What the task requires → The lines to extract run from the first line of the entries through the line that contains "2-Deoxy-5-keto-D-gluconic acid =>"; reproduce exactly those lines and no others.
++++++++++++++++++++
A KEGG organism pathway
Organism: Neobacillus niacini (Prokaryotes > Bacteria > Bacilli > Neobacillus)
Only part of this genome's gene assignments is listed here.

Reactions
  2-Deoxy-5-keto-D-gluconic acid => 2-Deoxy-5-keto-D-gluconic acid 6-phosphate. 2-Deoxy-5-keto-D-gluconic acid + ATP <=> 2-Deoxy-5-keto-D-gluconic acid 6-phosphate + ADP (R05661, EC 2.7.1.92). Catalysed by 5-dehydro-2-deoxygluconokinase: iolC (ACN6MT_06755).
  Glycerone phosphate => D-Glyceraldehyde 3-phosphate. D-Glyceraldehyde 3-phosphate <=> Glycerone phosphate (R01015, EC 5.3.1.1). Catalysed by triosephosphate isomerase (TIM): tpiA (ACN6MT_09575).

Name of this pathway: Inositol phosphate metabolism - Neobacillus niacini
KEGG pathway nna00562
Class: Metabolism > Carbohydrate metabolism
AGORA2 Moraxella canis CCUG 8415A 8415T1, a genome-scale metabolic model of Moraxella canis CCUG 8415A 8415T1: subsystems with one or two reactions
Reactions are grouped by the subsystem they have in other AGORA2 strains.

Benzoate degradation
- 2-Hydroxymuconate <=> 4-Oxalocrotonate in the cytoplasm. 4-oxalocrotonate tautomerase (EC 5.3.2.6), encoded by B0180_RS03660.
- 2-Carboxy-2,5-dihydro-5-oxofuran-2-acetate + H+ => 5-Oxo-4,5-dihydrofuran-2-acetate + CO2 in the cytoplasm. 4-carboxymuconolactone decarboxylase (EC 4.1.1.44), encoded by B0180_RS09430.

Carbon fixation pathways in prokaryotes
- 3-hydroxypropanoyl-CoA(4-) <=> H2O + acryloyl-CoA(4-) in the cytoplasm. 3-Hydroxypropionyl-CoA hydro-lyase, encoded by B0180_RS02515 or B0180_RS00135 or B0180_RS04680.

Pentose and glucuronate interconversions
- D-ribulose 5-phosphate(2-) <=> D-Arabinose 5-phosphate in the cytoplasm. arabinose-5-phosphate isomerase (EC 5.3.1.13), encoded by B0180_RS07185.

Fructose and mannose metabolism
- D-Fructose 1-phosphate <=> Dihydroxyacetone phosphate + D-Glyceraldehyde in the cytoplasm. D-Fructose 1-Phosphate D-Glyceraldehyde-3-Phosphate-Lyase (EC 4.1.2.13), encoded by B0180_RS07430.
- D-Mannose 1-phosphate <=> D-Mannose 6-phosphate in the cytoplasm. Phosphomannomutase (EC 5.4.2.8), encoded by B0180_RS05130.

Nucleotide sugar metabolism
- dTTP + D-Glucose 1-phosphate + H+ => dTDP-glucose(2-) + Diphosphate in the cytoplasm. Glucose-1-Phosphate Thymidylyltransferase (EC 2.7.7.24), encoded by B0180_RS09870.
- dTDP-glucose(2-) => dTDP-4-dehydro-6-deoxy-alpha-D-glucose(2-) + H2O in the cytoplasm. DTDPglucose 4, 6-Dehydratase (EC 4.2.1.46), no gene assigned.

Galactose metabolism
- D-Glucose 1-phosphate + H+ + UTP <=> Diphosphate + UDPglucose in the cytoplasm. UTP-Glucose-1-Phosphate Uridylyltransferase (EC 2.7.7.9), encoded by B0180_RS05320.
- UDPglucose <=> UDP-D-galactose(2-) in the cytoplasm. UDPglucose 4-Epimerase (EC 5.1.3.2), encoded by B0180_RS05335.

tRNA Charging
- L-Glutamyl-tRNA(Glu) + H+ + NADPH => L-Glutamate 1-semialdehyde + NADP+ + tRNA (Glu) in the cytoplasm. glutamyl-tRNA reductase (EC 1.2.1.70), encoded by B0180_RS04100.
- ATP + L-glutamate + tRNA (Glu) => AMP + L-Glutamyl-tRNA(Glu) + Diphosphate in the cytoplasm. Glutamyl-tRNA synthetase (EC 6.1.1.17), encoded by B0180_RS05420.

Miscellaneous
- CO2 + H2O <=> H+ + Bicarbonate in the cytoplasm. Carboxylic Acid Dissociation (EC 4.2.1.1), encoded by B0180_RS02310 or B0180_RS02430.

Biosynthesis of siderophore group nonribosomal peptides
- H2O + Isochorismate => 2,3-Dihydro-2,3-dihydroxybenzoate + Pyruvate in the cytoplasm. isochorismatase (EC 3.3.2.1), encoded by B0180_RS07360.

Oxidative phosphorylation
- H2O + Diphosphate => H+ + 2 phosphate in the cytoplasm. Inorganic Diphosphatase (EC 3.6.1.1), encoded by B0180_RS03845.

Others
- NADP+ + Protein dithiol <=> H+ + NADPH + Protein disulfide in the cytoplasm. NADPH protein-disulfide oxidoreductase, encoded by B0180_RS00575.
- H2O + Peptide-L-methionine + Oxidized thioredoxin <=> Peptide-L-methionine (R)-S-oxide + Reduced thioredoxin in the cytoplasm. Peptide-methionine thioredoxin-disulfide S-oxidoreductase, encoded by B0180_RS09920 or B0180_RS00025.

Drug metabolism
- 2 H+ [periplasm] + NADH [cytoplasm] + NADP+ [cytoplasm] => 2 H+ [cytoplasm] + NAD+ [cytoplasm] + NADPH [cytoplasm]. NAD(P) transhydrogenase, periplasmatic (EC 1.6.1.1), no gene assigned.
++++++++++++++++++++
Result of the exercise →
A KEGG organism pathway
Organism: Neobacillus niacini (Prokaryotes > Bacteria > Bacilli > Neobacillus)
Only part of this genome's gene assignments is listed here.

Reactions
  2-Deoxy-5-keto-D-gluconic acid => 2-Deoxy-5-keto-D-gluconic acid 6-phosphate. 2-Deoxy-5-keto-D-gluconic acid + ATP <=> 2-Deoxy-5-keto-D-gluconic acid 6-phosphate + ADP (R05661, EC 2.7.1.92). Catalysed by 5-dehydro-2-deoxygluconokinase: iolC (ACN6MT_06755).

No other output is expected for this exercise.